After two decades of work, the company tasked with collecting payments on government-financed student loans from borrowers who declare bankruptcy has helped create a system that treats student debt far more harshly than other borrowing. The company’s zeal for the task has led it to hound cancer survivors and other unfortunate, hard-working souls, and has reshaped the relationship between student loans and bankruptcy law in ways that exacerbate the country’s trillion-dollar student loan problem.
Congress created the Educational Credit Management Corporation (ECMC) indirectly in the early 1990s when it sought to tackle the high rate of default on student debt by giving the Department of Education (DOE) “a set of unprecedented collection tools” such as garnishing wages and tax rebates, the New York Times explains. ECMC, founded in 1994, is the largest of the private companies that the DOE uses to exercise those collection tools during bankruptcy proceedings.
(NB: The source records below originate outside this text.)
GO term: metal ion transmembrane transporter activity
Species: Arabidopsis thaliana
Database: Gene Ontology annotations
Description: Enables the transfer of metal ions from one side of a membrane to the other.
Identifier: GO:0046873
Parent terms: is a monoatomic cation transmembrane transporter activity
Child terms with annotated genes: potassium ion transmembrane transporter activity (61); sodium ion transmembrane transporter activity (15); calcium ion transmembrane transporter activity (94); magnesium ion transmembrane transporter activity (21); transition metal ion transmembrane transporter activity (74); metal cation:monoatomic cation antiporter activity (30)
Aspect: molecular function
Evidence codes: IBA biological aspect of ancestor; IDA direct assay; IEA electronic annotation; IMP mutant phenotype; NAS non-traceable author statement; TAS traceable author statement

Genes annotated directly (11):
- AT2G04620 (zinc transporter-like protein): enables, IBA
- NRAMP2 (NRAMP metal ion transporter 2): enables, NAS PMID:11500563; IEA
- NRAMP6 (NRAMP metal ion transporter 6): enables, NAS PMID:11500563; IEA
- NRAMP4 (natural resistance associated macrophage protein 4): enables, TAS PMID:11500563; IEA
- AT3G12100 (Cation efflux family protein): enables, IBA
- AT3G08650 (ZIP metal ion transporter family): enables, IEA; IBA
- ZAT (zinc transporter): enables, IDA PMID:11882948
- NRAMP3 (natural resistance-associated macrophage protein 3): enables, TAS PMID:11500563; IEA
- NRAMP5 (NRAMP metal ion transporter family protein): enables, NAS PMID:11500563; IEA
- FRD3 (MATE efflux family protein): enables, IMP PMID:8754685
- NRAMP1 (natural resistance-associated macrophage protein 1): enables, TAS PMID:11500563; IEA

Genes annotated directly: enables, IEA (30):
ZIP8, ZIP11, ZIP9, IRT1, IAR1, ZIP7, AT3G20870, MGT9, ZIP1, AT1G25520, IRT2, ZIP6, ZIP5, AT1G29830, ZIP3, AT1G29820, AT5G36290, AT2G42950, HKT1, AT4G13590, ZIP12, AT2G04305, ZIP10, EIN2, MGT6,
ZIP4, AT1G64150, ZIP2, AT1G68650, IRT3

Further genes annotated to more specific terms (195):
ACA1, ACA10, ACA11, ACA2, ACA4, ACA7, ACA8, ACA9, APC1, APC2, APC3, AT1G02260, AT1G03070, AT1G07025, AT1G07030, AT1G09575, AT1G11960, AT1G21140, AT1G29020, AT1G34470, AT1G53210, AT1G57610, AT1G60160, AT1G71900, AT1G76800,
AT2G21120, AT2G23790, AT2G30160, AT2G34020, AT2G34030, AT3G12030, AT3G22910, AT3G23870, AT3G25190, AT3G26670, AT3G43630, AT3G43660, AT3G58060, AT3G63380, AT4G02690, AT4G09640, AT4G13800, AT4G14730, AT4G15470, AT4G17580, AT4G27850, AT4G27870, AT4G31040, AT4G36820, AT4G38730,
AT5G06660, AT5G09710, AT5G09720, AT5G11960, AT5G14880, AT5G42610, AT5G47130, AT5G53010, AT5G66650, ATCHX13, ATGLR1.2, BI1, BIL4, CAX1, CAX11, CAX2, CAX3, CAX4, CAX5, CAX6, CAX9, CCC1, cemA, CHX14, CNBT1,
CNGC1, CNGC10, CNGC11, CNGC12, CNGC13, CNGC14, CNGC15, CNGC16, CNGC17, CNGC18, CNGC19, CNGC3, CNGC4, CNGC5, CNGC6, CNGC7, CNGC8, CNGC9, COPT1, COPT2, COPT3, COPT4, COPT5, COPT6, DND1,
ECA1, ECA2, ECA3, ECA4, GLR1.1, GLR1.3, GLR1.4, GLR2, GLR2.1, GLR2.2, GLR2.3, GLR2.4, GLR2.5, GLR2.6, GLR2.7, GLR2.8, GLR2.9, GLR3.3, GLR3.4, GLR3.5, GLR3.6, GLR5, GLUR2, GORK, HAK5,
HMA1, HMA2, HMA4, HMA5, IREG1, IREG2, IREG3, KAT1, KAT2, KAT3, KCO1, KCO2, KCO3, KCO5, KCO6, KEA1, KEA2, KEA3, KEA4, KEA5, KEA6, KT1, KT2, KT2/3, KT5,
KUP10, KUP11, KUP3, KUP5, KUP6, KUP7, KUP9, MCA1, MCA2, MEB1, MEB2, MGT1, MGT10, MGT2, MGT3, MGT4, MGT5, MGT7, MTP11, MTPA1, MTPA2, MTPB1, NHX1, NHX2, NHX3,
NHX4, NHX5, NHX6, NHX8, NRT1.5, OPT3, PAA1, PAA2, PEN3, RAN1, SKOR, SOS1, SPIK, TIC21, TPC1, TPK4, TRH1, VIT1, ZIF1, ZIFL1
Gene set: Sveinsson Chorioretinal Atrophy
Species: Homo sapiens
Database: Harmonizome dataset CTD Gene-Disease Associations
Description: Helicoid peripapillary chorioretinal degeneration is a rare autosomal dominantly inherited chorioretinal degeneration disease, presenting at birth or infancy, characterized by progressive bilateral retinal and choroidal atrophy, appearing as lesions on the optic nerve and peripheral ocular fundus and leading to central vision loss. Congenital anterior polar cataracts are sometimes associated with this disease. (Orphanet Rare Disease Ontology, Orphanet_86813)
Link: http://ctdbase.org/detail.go?type=disease&acc=MESH:C566236
Set type: disease
Association: gene-disease associations by manual literature curation
Measurement: association by literature curation

Genes (1):
TEAD1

Unlike most forms of debt, student loans are very difficult to discharge in bankruptcy court, in many ways thanks to ECMC. The bankrupt borrower must prove that her case represents an “undue hardship,” and lawyers from ECMC will be there to push back hard. The concept of undue hardship began as a somewhat malleable one, with bankruptcy judges free to exercise their discretion in determining whether borrowers faced sufficient hardship to justify discharging student loan debt. But after almost 20 years of ECMC efforts, judges have lost that freedom. A 2009 victory for ECMC in a federal appeals court curtailed the definition of “undue hardship” for student debts, making it much much harder for put-upon borrowers to get out from under the cost of their degrees.
In some of those court cases, ECMC has also made alarming arguments. In 2012, the company fought for the right to demand repayment from a woman who tightened her belt and charged her son rent when her husband fell so ill that he couldn’t work. The company told a judge that Karen Schaffer was spending an awful lot of money dining out for someone who was bankrupt, and cited her McDonald’s receipts. “I was taking care of Ron and working a full-time job, so lots of times I didn’t have time to fix dinner,” she told the Times, “or I was just too darn tired.” In another case, ECMC began garnishing the Social Security checks of a woman who had already proven in court six years earlier that their records were wrong and she had repaid her student loans in full, earning multiple sanctions from multiple judges. In a third, ECMC lawyers told a judge that a cancer survivor with massive unexpected medical bills shouldn’t be eligible to have her student debt discharged in bankruptcy because she was young and “survival rates for younger patients tend to be higher.”
Today, default rates for student loans are triple what they were in the years before the Great Recession. One in every eight student borrowers is in default. The trillion-dollar student loan overhang undermines economic growth for everyone in the country and reduces the earnings power of the indebted borrowers by $4 trillion. Students are as likely to default as they are to enroll in an income-based repayment plan.
One elegant approach to the problem would be to roll back some of ECMC’s successes at making bankruptcy court inhospitable for struggling student debtors. By making student debt dischargable in bankruptcy and tying student loan access to school performance metrics, Center for American Progress experts Joe Valenti and David Bergeron argue, Congress could both reduce the harmful effects of the current debt overhang and improve the future outlook of the student loan system.